As can be imagined, this has already resulted in a small firestorm of controversy. And this is because megachurches like Hillsong tend to be rather polarising. It seems you either love them or hate them. Indeed, when it comes to Hillsong, there are at least three distinct and identifiable camps that Christians will usually find themselves in:

-Those who absolutely hate Hillsong, are fully convinced it is of the devil, and believe that nothing good can come out of it.
-Those who absolutely love Hillsong, are fully convinced it is of the Lord, and believe that nothing bad can come out of it.
-Those in the middle who have many valid concerns about it, but are not ready to consign it to the flames just yet.

I know of people in all three groups, and for what it is worth, I am in the third group. It may well be doing a lot of good, and for that we should be thankful. But as I have documented so often now, in some areas it has been a real worry, including offering us half-hearted and wobbly public statements on key issues like homosexuality.

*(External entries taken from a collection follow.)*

A KEGG organism pathway
Organism: Bacillus spizizenii T30 (Prokaryotes > Bacteria > Bacilli > Bacillus)

Reaction sequence 1:
1) D-Galacturonate <=> D-Tagaturonate (R01983, EC 5.3.1.12). Catalysed by glucuronate isomerase: BIS30_16885.
2) D-Tagaturonate => D-Altronate. D-Altronate + NAD+ <=> D-Tagaturonate + NADH + H+ (R02555, EC 1.1.1.58). Catalysed by tagaturonate reductase: BIS30_16925.
3) D-Altronate => 2-Dehydro-3-deoxy-D-gluconate. D-Altronate <=> 2-Dehydro-3-deoxy-D-gluconate + H2O (R01540, EC 4.2.1.7). Catalysed by altronate hydrolase: BIS30_16930.
4) 2-Dehydro-3-deoxy-D-gluconate <=> 2-Dehydro-3-deoxy-6-phospho-D-gluconate. Reaction R01541. No gene of this genome is placed on this step.
5) 2-Dehydro-3-deoxy-6-phospho-D-gluconate <=> Pyruvate + D-Glyceraldehyde 3-phosphate. 2-Dehydro-3-deoxy-6-phospho-D-gluconate <=> D-Glyceraldehyde 3-phosphate + Pyruvate (R05605, EC 4.1.2.14). Catalysed by 2-dehydro-3-deoxyphosphogluconate aldolase / (4S)-4-hydroxy-2-oxoglutarate aldolase: BIS30_00690.

Further reactions:
  UDP-glucose <=> UDP-glucuronate. UDP-glucose + H2O + 2 NAD+ <=> UDP-glucuronate + 2 NADH + 2 H+ (R00286, EC 1.1.1.22). Catalysed by UDPglucose 6-dehydrogenase: BIS30_04820, BIS30_07415, BIS30_07790.
  Xylitol <=> D-Xylulose. Xylitol + NAD+ <=> D-Xylulose + NADH + H+ (R01896, EC 1.1.1.14). Catalysed by L-iditol 2-dehydrogenase: BIS30_13660.
  D-Xylulose <=> D-Xylulose 5-phosphate. ATP + D-Xylulose <=> ADP + D-Xylulose 5-phosphate (R01639, EC 2.7.1.17). Catalysed by xylulokinase: BIS30_19655.
  Digalacturonate => D-Galacturonate. Digalacturonate + H2O <=> 2 D-Galacturonate (R07413, EC 3.2.1.67). Catalysed by galacturan 1,4-alpha-galacturonidase: BIS30_14190.
  D-Glucose 1-phosphate => UDP-glucose. UTP + D-Glucose 1-phosphate <=> Diphosphate + UDP-glucose (R00289, EC 2.7.7.9). Catalysed by UTP--glucose-1-phosphate uridylyltransferase: BIS30_04815, BIS30_07480, BIS30_19950.
  D-Glucuronate <=> D-Fructuronate (R01482, EC 5.3.1.12). Catalysed by glucuronate isomerase: BIS30_16885.
  D-Mannonate <=> 2-Dehydro-3-deoxy-D-gluconate. D-Mannonate <=> 2-Dehydro-3-deoxy-D-gluconate + H2O (R05606, EC 4.2.1.8). Catalysed by mannonate dehydratase: BIS30_16905.
  L-Xylulose <=> L-Xylulose 1-phosphate. ATP + L-Xylulose <=> ADP + L-Xylulose 1-phosphate (R01902, EC 2.7.1.5). Catalysed by rhamnulokinase: BIS30_05120.
  2,5-Dioxopentanoate => 2-Oxoglutarate. 2,5-Dioxopentanoate + NAD+ + H2O <=> 2-Oxoglutarate + NADH + H+ (R11768, EC 1.2.1.-). Catalysed by alpha-ketoglutaric semialdehyde dehydrogenase: BIS30_11775.
  D-Xylose <=> D-Xylulose (R01432, EC 5.3.1.5). Catalysed by xylose isomerase: BIS30_19650.
  D-Xylulose <=> D-Lyxose (R01898, EC 5.3.1.15). Catalysed by D-lyxose ketol-isomerase: BIS30_12690.
  Pectate => 4-(4-Deoxy-alpha-D-gluc-4-enuronosyl)-D-galacturonate. Pectate <=> 4-(4-Deoxy-alpha-D-gluc-4-enuronosyl)-D-galacturonate + Pectate (R02361, EC 4.2.2.2). Catalysed by pectate lyase: BIS30_14385; pectate lyase C: BIS30_07100.
  5-Dehydro-4-deoxy-D-glucuronate <=> (4S)-4,6-Dihydroxy-2,5-dioxohexanoate (R04383, EC 5.3.1.17). Catalysed by 4-deoxy-L-threo-5-hexosulose-uronate ketol-isomerase: BIS30_00705.
  2-Dehydro-3-deoxy-D-gluconate <=> (4S)-4,6-Dihydroxy-2,5-dioxohexanoate. 2-Dehydro-3-deoxy-D-gluconate + NAD+ <=> (4S)-4,6-Dihydroxy-2,5-dioxohexanoate + NADH + H+ (R01542, EC 1.1.1.127). Catalysed by 2-dehydro-3-deoxy-D-gluconate 5-dehydrogenase: BIS30_00710.
  D-Ribulose 5-phosphate <=> D-Xylulose 5-phosphate (R01529, EC 5.1.3.1). Catalysed by ribulose-phosphate 3-epimerase: BIS30_18740.
  D-Ribitol 5-phosphate <=> D-Ribulose 5-phosphate. D-Ribitol 5-phosphate + NADP+ <=> D-Ribulose 5-phosphate + NADPH + H+ (R01525, EC 1.1.1.405). Catalysed by ribitol-5-phosphate 2-dehydrogenase (NADP+): BIS30_07540.
  D-Ribulose <=> D-Ribulose 5-phosphate. ATP + D-Ribulose <=> ADP + D-Ribulose 5-phosphate (R01526, EC 2.7.1.16). Catalysed by L-ribulokinase: BIS30_03825.
  L-Arabinose <=> L-Ribulose (R01761, EC 5.3.1.4). Catalysed by L-arabinose isomerase: BIS30_03830.
  L-Ribulose <=> L-Ribulose 5-phosphate. ATP + L-Ribulose <=> ADP + L-Ribulose 5-phosphate (R02439, EC 2.7.1.16). Catalysed by L-ribulokinase: BIS30_03825.
  L-Ribulose 5-phosphate <=> D-Xylulose 5-phosphate (R05850, EC 5.1.3.4). Catalysed by L-ribulose-5-phosphate 4-epimerase: araD (BIS30_03820).
  D-Ribitol 5-phosphate <=> CDP-ribitol. CTP + D-Ribitol 5-phosphate <=> Diphosphate + CDP-ribitol (R02921, EC 2.7.7.40). Catalysed by D-ribitol-5-phosphate cytidylyltransferase: BIS30_07535.

Compounds on the map:
Pyruvate; 2-Oxoglutarate; UDP-glucose; D-Glucose 1-phosphate; Glycerone phosphate; Glycerol; UDP-glucuronate; D-Xylose; D-Glucuronate; D-Ribulose 5-phosphate; 2-Dehydro-3-deoxy-D-gluconate; D-Arabinose; D-Xylulose 5-phosphate; L-Arabinose; Glycolaldehyde; D-Ribulose; D-Xylulose; L-Xylulose; D-Galacturonate; Xylitol; 2,5-Dioxopentanoate; Pectate; Ribitol; D-Lyxose; D-Xylonate; L-Ribulose; D-Mannonate; L-Arabitol; D-Tagaturonate; 3-Dehydro-L-gulonate; Pectin; CDP-ribitol; L-Gulonate; D-Altronate; D-Fructuronate; D-Ribitol 5-phosphate; L-Ribulose 5-phosphate; L-Lyxose; D-Arabitol; D-Xylonolactone; Digalacturonate; L-Glyceraldehyde; D-Xylono-1,4-lactone; beta-D-Glucuronoside; L-Xylulose 5-phosphate; 2-Dehydro-3-deoxy-D-xylonate; 5-Dehydro-4-deoxy-D-glucuronate; (4S)-4,6-Dihydroxy-2,5-dioxohexanoate; (4R,5S)-4,5,6-Trihydroxy-2,3-dioxohexanoate; D-Glucuronate 1-phosphate; L-Xylonate; L-Lyxonate; 4-(4-Deoxy-alpha-D-gluc-4-enuronosyl)-D-galacturonate; L-Xylulose 1-phosphate; 3-Dehydro-L-gulonate 6-phosphate; L-Galactonate; 2-Dehydro-3-deoxy-L-galactonate; D-Ribulose 1-phosphate; 4-Deoxy-L-threo-hex-4-enopyranuronate

Name of this pathway: Pentose and glucuronate interconversions - Bacillus spizizenii T30
KEGG pathway bit00040
Class: Metabolism > Carbohydrate metabolism

Related pathways:
  Glycolysis / Gluconeogenesis; Citrate cycle (TCA cycle); Pentose phosphate pathway; Galactose metabolism; Ascorbate and aldarate metabolism; Starch and sucrose metabolism; Amino sugar and nucleotide sugar metabolism; Glycerolipid metabolism; Inositol phosphate metabolism; Riboflavin metabolism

I could address a lot of the comments that have already appeared both on my website and on social media concerning my last article. But let me simply refer to just one of the comments that has come through. One gal said she has been to Hillsong now and then, and it seems to adhere to the gospel message.

She also said that she was not sure why “Hillsong is kinda vague in their statements. Maybe they don’t want to scare people off so they come to church and hear the gospel?” I replied to her this way: “They could be just being careful – or they could be men-pleasers! But see the links in my article for other concerns one might have about them.”

And I am willing to give them the benefit of the doubt. All churches – but especially those with a high public profile – need to be careful and prudent in how they deal with the public, with the media, and the like. Fair enough. But at the same time, we always want to be careful not to water things down or become so unclear that no one knows where we actually stand.

As I said, on issues like abortion and homosexuality, I believe it is absolutely vital that Christian churches and Christian leaders speak with one, clear, and firm, biblical voice. There is no room for being wishy-washy or limp-wristed here (no pun intended).

On these utterly crucial issues the church of Jesus Christ must speak loudly and proudly. We must be just as loud and proud as the homosexual activists are and the pro-death camp is. No more Mr Nice Guy here. These matters are far too important for a softly-softly and men-pleasing approach here.

I am reminded of what the Apostle Paul said in 1 Corinthians 14:8: “If the trumpet does not sound a clear call, who will get ready for battle?” Absolutely. Our voices must offer a clarion call on these issues. Our yes must be yes and our no must be no.

There is no place for cowardly compromise here. There is no place for trying to please everyone here. The only one we must worry about pleasing – or displeasing – is the Lord Jesus Christ. Forget about everyone else. Let me close with the clarion call of one heaven-sent prophetic voice, A. W. Tozer:

“We are not diplomats but prophets, and our message is not a compromise but an ultimatum.”

“Yes, if evangelical Christianity is to stay alive she must have men again, the right kind of men. She must repudiate the weaklings who dare not speak out, and she must seek in prayer and much humility the coming again of men of the stuff prophets and martyrs are made of.”

“We already have enough promoters; we need prophets. We already have enough organisers; we need men who have met God in the crisis of the encounter.”

“The voice of the prophet today is seldom heard, not because there are no prophets speaking for God, but because the noise and clatter of our culture have so invaded the church that they have drowned out that voice.”

Oh, and one last thing: we need to keep Hillsong and these other big public churches in our prayers that they do indeed honour the Lord and do indeed speak with an uncloudy and undivided voice.